● **Exercise prompt**
Reproduce the entries below exactly, but only from the line containing "Class: Pathway map" to the line containing "Pentose phosphate pathway", inclusive.

____ Input for this task

O-glycan degradation in Helicobacter pylori HP250AFiii
Subsystem of AGORA2 Helicobacter pylori HP250AFiii, a genome-scale metabolic model of Helicobacter pylori HP250AFiii, version 2.01. It holds 4 reactions and 1 gene.
Reactions are grouped by the subsystem they have in other AGORA2 strains.

- CMP-N-acetyl-beta-neuraminate(2-) + ganglioside GM1 ⇌ CMP + GD1b + H+ in the cytoplasm. GD1b synthase, encoded by HMPREF1439_RS08835.
- N-Acetyl-D-galactosaminyl-1,4-beta-N-acetylneuraminyl-2,3-alpha-D- galactosyl-1,4-beta-D-glucosylceramide + CMP-N-acetyl-beta-neuraminate(2-) ⇌ CMP + GD2 + H+ in the cytoplasm. GD2 synthase, encoded by HMPREF1439_RS08835.
- CMP-N-acetyl-beta-neuraminate(2-) + GT1a ⇌ CMP + GQ1 + H+ in the cytoplasm. GQ1 synthase, encoded by HMPREF1439_RS08835.
- CMP-N-acetyl-beta-neuraminate(2-) + N-acetylneuraminosyl-D-galactosyl-N-acetyl-D-galactosaminyl-(N-acetylneuraminosyl)-D-galactosyl-D-glucosylceramide dianion ⇌ CMP + GT1b + H+ in the cytoplasm. GT1b synthase, encoded by HMPREF1439_RS08835.
# Microbial metabolism in diverse environments - Mycobacterium tuberculosis KZN 1435 (part 1 of 2)
KEGG pathway mtb01120
Organism: Mycobacterium tuberculosis KZN 1435 (Prokaryotes > Bacteria > Actinomycetota > Mycobacterium)
Class: Pathway map

Pentose phosphate pathway (Pentose phosphate cycle) (module M00004, complete in this genome):
(1) beta-D-Glucose 6-phosphate <=> D-Glucono-1,5-lactone 6-phosphate. beta-D-Glucose 6-phosphate + NADP+ <=> D-Glucono-1,5-lactone 6-phosphate + NADPH + H+ (R02736, EC 1.1.1.363, 1.1.1.49). Catalysed by glucose-6-phosphate 1-dehydrogenase: TBMG_02534, TBMG_02861. Alternatively: beta-D-Glucose 6-phosphate + NAD+ <=> D-Glucono-1,5-lactone 6-phosphate + NADH + H+ (R10907, EC 1.1.1.363). Catalysed by glucose-6-phosphate 1-dehydrogenase: TBMG_02534, TBMG_02861.
(2) D-Glucono-1,5-lactone 6-phosphate <=> 6-Phospho-D-gluconate. D-Glucono-1,5-lactone 6-phosphate + H2O <=> 6-Phospho-D-gluconate (R02035, EC 3.1.1.31). Catalysed by 6-phosphogluconolactonase: TBMG_02536.
(3) 6-Phospho-D-gluconate <=> D-Ribulose 5-phosphate. 6-Phospho-D-gluconate + NADP+ <=> D-Ribulose 5-phosphate + CO2 + NADPH + H+ (R01528, EC 1.1.1.44). Catalysed by 6-phosphogluconate dehydrogenase: TBMG_02150, TBMG_02860. Alternatively: 6-Phospho-D-gluconate + NAD+ <=> D-Ribulose 5-phosphate + CO2 + NADH + H+ (R10221, EC 1.1.1.343). Catalysed by 6-phosphogluconate dehydrogenase: TBMG_02150, TBMG_02860.
(4) D-Ribulose 5-phosphate <=> D-Xylulose 5-phosphate (R01529, EC 5.1.3.1). Catalysed by ribulose-phosphate 3-epimerase: TBMG_02572.
(5) From the product of step 3: D-Ribulose 5-phosphate <=> D-Ribose 5-phosphate. D-Ribose 5-phosphate <=> D-Ribulose 5-phosphate (R01056, EC 5.3.1.6). Catalysed by ribose 5-phosphate isomerase B: TBMG_01508.
(6) D-Ribose 5-phosphate + D-Xylulose 5-phosphate <=> Sedoheptulose 7-phosphate + D-Glyceraldehyde 3-phosphate. Sedoheptulose 7-phosphate + D-Glyceraldehyde 3-phosphate <=> D-Ribose 5-phosphate + D-Xylulose 5-phosphate (R01641, EC 2.2.1.1). Catalysed by transketolase: TBMG_02532.
(7) Sedoheptulose 7-phosphate + D-Glyceraldehyde 3-phosphate <=> D-Erythrose 4-phosphate + D-Fructose 6-phosphate (R08575, EC 2.2.1.2). Catalysed by transaldolase: TBMG_02533.
(8) D-Erythrose 4-phosphate + D-Xylulose 5-phosphate <=> D-Fructose 6-phosphate + D-Glyceraldehyde 3-phosphate. D-Fructose 6-phosphate + D-Glyceraldehyde 3-phosphate <=> D-Erythrose 4-phosphate + D-Xylulose 5-phosphate (R01067, EC 2.2.1.1). Catalysed by transketolase: TBMG_02532.
(9) D-Fructose 6-phosphate <=> alpha-D-Glucose 6-phosphate. alpha-D-Glucose 6-phosphate <=> D-Fructose 6-phosphate (R13199, EC 5.3.1.9). Catalysed by glucose-6-phosphate isomerase: TBMG_03043.
(10) alpha-D-Glucose 6-phosphate <=> beta-D-Glucose 6-phosphate (R02739, EC 5.3.1.9). Catalysed by glucose-6-phosphate isomerase: TBMG_03043.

________

● **Written solution**
Class: Pathway map

Pentose phosphate pathway (Pentose phosphate cycle) (module M00004, complete in this genome):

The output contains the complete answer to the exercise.